The factors influencing the paths of these beautiful and destructive systems are similar. Serving a critical purpose, ETCs and nor’easters redistribute heat energy from the tropics to the poles.

The earth, engineered to seek equilibrium, uses ETCs as a synoptic-scale (massive) temperature and moisture regulating mechanism. Irregular heating and our spinning sphere prevent total equilibrium, yet the earth accomplishes its need to redistribute energy.

Figure 1: General circulation of air from equator to poles and poles to equator. COMET® Program graphic.

As seen in Figure 1, heat rises from the equator and lifts north. The airmass, as it reaches the poles, cools and then sinks to the surface, heading south to start the process over again. As heat rises and lifts from the equator, and the other air masses cool, descend, and travel south, they eventually meet in the mid-latitudes.

At 44.17°N, Mount Washington’s latitude is less than 1° away from the exact middle point between the North Pole and equator. The position of the Presidential Range relative to the Atlantic Ocean, which is a considerable distance, and the elevation of the peaks, put the White Mountain summits in prime position to experience some intense winds and snowfall rates from ETCs.

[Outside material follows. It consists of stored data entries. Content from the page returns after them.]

GO term: positive regulation of retrograde dense core granule transport
Species: Mus musculus
Database: Gene Ontology annotations
Description: Any process that activates or increases the frequency, rate or extent of retrograde dense core granule transport.
Identifier: GO:1901956
Synonyms: up regulation of retrograde dense core granule transport; up-regulation of retrograde dense core granule transport; upregulation of retrograde dense core granule transport
Parent terms: is a positive regulation of vesicle transport along microtubule; is a regulation of retrograde dense core granule transport; is a positive regulation of dense core granule transport; is a positive regulation of retrograde axon cargo transport
Regulates: positively regulates retrograde neuronal dense core vesicle transport
Aspect: biological process
Evidence codes: ISO sequence orthology

Genes annotated directly (1):
- Mecp2 (methyl CpG binding protein 2): involved in, ISO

When combined with the orographic (how mountains alter weather), wedge set-up of the Presidential Range, ETCs and nor’easters have produced some of the most extreme weather events experienced on Mount Washington’s summit.

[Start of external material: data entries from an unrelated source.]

Disease: optic neuritis
Species: Mus musculus
Database: Alliance of Genome Resources disease annotations
Description: An optic nerve disease that results in inflammation located in optic nerve which may cause a complete or partial loss of vision.
Identifier: DOID:1210
Synonyms: anterior optic neuritis; neuropapillitis; posterior optic neuritis
Parent terms: is a optic nerve disease
Child terms with annotated genes: autoimmune optic neuritis (1); retinal edema (14); neuromyelitis optica (20)
Evidence codes: IEA electronic annotation

Associated genes (14):
- Aqp4 (aquaporin 4): implicated via orthology, IEA based on AQP4 (Hsa)
- Cat (catalase): implicated via orthology, IEA based on CAT (Hsa)
- Ccr5 (C-C motif chemokine receptor 5): marker via orthology, IEA based on CCR5 (Hsa)
- Gstm1 (glutathione S-transferase, mu 1): implicated via orthology, IEA based on GSTM1 (Hsa)
- Gstm2 (glutathione S-transferase, mu 2): implicated via orthology, IEA based on GSTM1 (Hsa)
- Gstm3 (glutathione S-transferase, mu 3): implicated via orthology, IEA based on GSTM1 (Hsa)
- Gstm6 (glutathione S-transferase, mu 6): implicated via orthology, IEA based on GSTM1 (Hsa)
- Gstt1 (glutathione S-transferase, theta 1): implicated via orthology, IEA based on GSTT1 (Hsa)
- H2-Ab1 (histocompatibility 2, class II antigen A, beta 1): implicated via orthology, IEA based on HLA-DQB1 (Hsa)
- H2-Eb1 (histocompatibility 2, class II antigen E beta): implicated via orthology, IEA based on HLA-DRB1 (Hsa)
- H2-Eb2 (histocompatibility 2, class II antigen E beta2): implicated via orthology, IEA based on HLA-DRB1 (Hsa)
- Mog (myelin oligodendrocyte glycoprotein): implicated via orthology, IEA based on MOG (Hsa), Mog (Rno)
- Nefh (neurofilament, heavy polypeptide): marker via orthology, IEA based on NEFH (Hsa)
- Sod2 (superoxide dismutase 2, mitochondrial): implicated via orthology, IEA based on SOD2 (Hsa)

Further genes annotated to more specific terms (27):
Chil3, Chil6, Clu, Chi3l1, Chil4, Hif1a, Chit1, Serpinf1, Ccl2, Mir210, Nos3, Ccl12, Kdr, Cd59b, Chil5, Nefl, Epo, Il21, Mmp9, Chia1, Flt1, S100b, Apoh, Fgf2, Vegfa,
Cd59a, Il6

Extreme wind events in Mount Washington Observatory’s (MWO) history that were caused by the passage of an ETC and the development of a secondary area of low pressure, which is characteristic of a nor’easter, include the fastest wind speed ever directly observed by people on April 12, 1934 at 231 mph.

During a recent wind event on February 25, 2019, observers recorded a gust of 171 mph, caused by a set-up similar to the 1934 World Record Wind. While the secondary low is a characteristic phenomenon of a nor’easter, the secondary development usually merges and overtakes the primary low or forms as a single entity in the Mid-Atlantic and moves northeast along the coast.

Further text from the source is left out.